Opinion
No. 4:20-CV-1249 RLW
2021-05-11
Richard Milton Elias, Elias LLC, St. Louis, MO, for Plaintiffs. Brian K. McBrearty, Lori Ann Schmidt, Adam Andrew Field, Litchfield Cavo LLP, St. Louis, MO, Dennis M. Dolan, Pro Hac Vice, Litchfield Cavo LLP, Chicago, IL, for Defendants The Cincinnati Insurance Company, The Cincinnati Casualty Company, The Cincinnati Indemnity Company, Cincinnati Financial Corporation. Robert H. Dierker, Catherine Dierker, St. Louis City Counselors Office, St. Louis, MO, for Defendants City of St. Louis, Frederick Echols.

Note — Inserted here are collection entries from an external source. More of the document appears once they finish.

Pathway: Phenylalanine, tyrosine and tryptophan biosynthesis - Fusobacterium nucleatum subsp. nucleatum ATCC 25586
KEGG pathway fnu00400
Organism: Fusobacterium nucleatum subsp. nucleatum ATCC 25586 (Prokaryotes > Bacteria > Fusobacteriota > Fusobacterium)
Class: Metabolism > Amino acid metabolism

Shikimate pathway, phosphoenolpyruvate + erythrose-4P => chorismate (module M00022, partly present)
(1) Phosphoenolpyruvate + D-Erythrose 4-phosphate => 2-Dehydro-3-deoxy-D-arabino-heptonate 7-phosphate. Phosphoenolpyruvate + D-Erythrose 4-phosphate + H2O <=> 2-Dehydro-3-deoxy-D-arabino-heptonate 7-phosphate + Orthophosphate (R01826, EC 2.5.1.54). Catalysed by 3-deoxy-7-phosphoheptulonate synthase: FN1562.
(2) 2-Dehydro-3-deoxy-D-arabino-heptonate 7-phosphate => 3-Dehydroquinate. Reaction R03083. No gene of this genome is placed on this step.
(3) 3-Dehydroquinate <=> 3-Dehydroshikimate. 3-Dehydroquinate <=> 3-Dehydroshikimate + H2O (R03084, EC 4.2.1.10). Catalysed by 3-dehydroquinate dehydratase II: FN0046.
(4) 3-Dehydroshikimate <=> Shikimate. Reaction R02413. No gene of this genome is placed on this step.
(5) Shikimate => Shikimate 3-phosphate. ATP + Shikimate <=> ADP + Shikimate 3-phosphate (R02412, EC 2.7.1.71). Catalysed by shikimate kinase: FN0822.
(6) Shikimate 3-phosphate <=> 5-O-(1-Carboxyvinyl)-3-phosphoshikimate. Phosphoenolpyruvate + Shikimate 3-phosphate <=> Orthophosphate + 5-O-(1-Carboxyvinyl)-3-phosphoshikimate (R03460, EC 2.5.1.19). Catalysed by 3-phosphoshikimate 1-carboxyvinyltransferase: FN0933.
(7) 5-O-(1-Carboxyvinyl)-3-phosphoshikimate => Chorismate. 5-O-(1-Carboxyvinyl)-3-phosphoshikimate <=> Chorismate + Orthophosphate (R01714, EC 4.2.3.5). Catalysed by chorismate synthase: FN0934.

Further reactions
Indoleglycerol phosphate <=> L-Tryptophan. L-Serine + Indoleglycerol phosphate <=> L-Tryptophan + D-Glyceraldehyde 3-phosphate + H2O (R02722, EC 4.2.1.20). Catalysed by tryptophan synthase beta chain: tryptophan synthase subunit beta (FN0317).
Chorismate <=> Prephenate (R01715, EC 5.4.99.5). Catalysed by chorismate mutase: FN1487.
Phenylpyruvate <=> L-Phenylalanine. L-Phenylalanine + 2-Oxoglutarate <=> Phenylpyruvate + L-Glutamate (R00694, EC 2.6.1.1). Catalysed by aspartate aminotransferase: FN1152.
3-(4-Hydroxyphenyl)pyruvate <=> L-Tyrosine. L-Tyrosine + 2-Oxoglutarate <=> 3-(4-Hydroxyphenyl)pyruvate + L-Glutamate (R00734, EC 2.6.1.1). Catalysed by aspartate aminotransferase: FN1152.
Indoleglycerol phosphate <=> Indole. Indoleglycerol phosphate <=> Indole + D-Glyceraldehyde 3-phosphate (R02340, EC 4.2.1.20). Catalysed by tryptophan synthase beta chain: tryptophan synthase subunit beta.
Indole => L-Tryptophan. L-Serine + Indole <=> L-Tryptophan + H2O (R00674, EC 4.2.1.20). Catalysed by tryptophan synthase beta chain: tryptophan synthase subunit beta.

Richard Milton Elias, Elias LLC, St. Louis, MO, for Plaintiffs.
Brian K. McBrearty, Lori Ann Schmidt, Adam Andrew Field, Litchfield Cavo LLP, St. Louis, MO, Dennis M. Dolan, Pro Hac Vice, Litchfield Cavo LLP, Chicago, IL, for Defendants The Cincinnati Insurance Company, The Cincinnati Casualty Company, The Cincinnati Indemnity Company, Cincinnati Financial Corporation.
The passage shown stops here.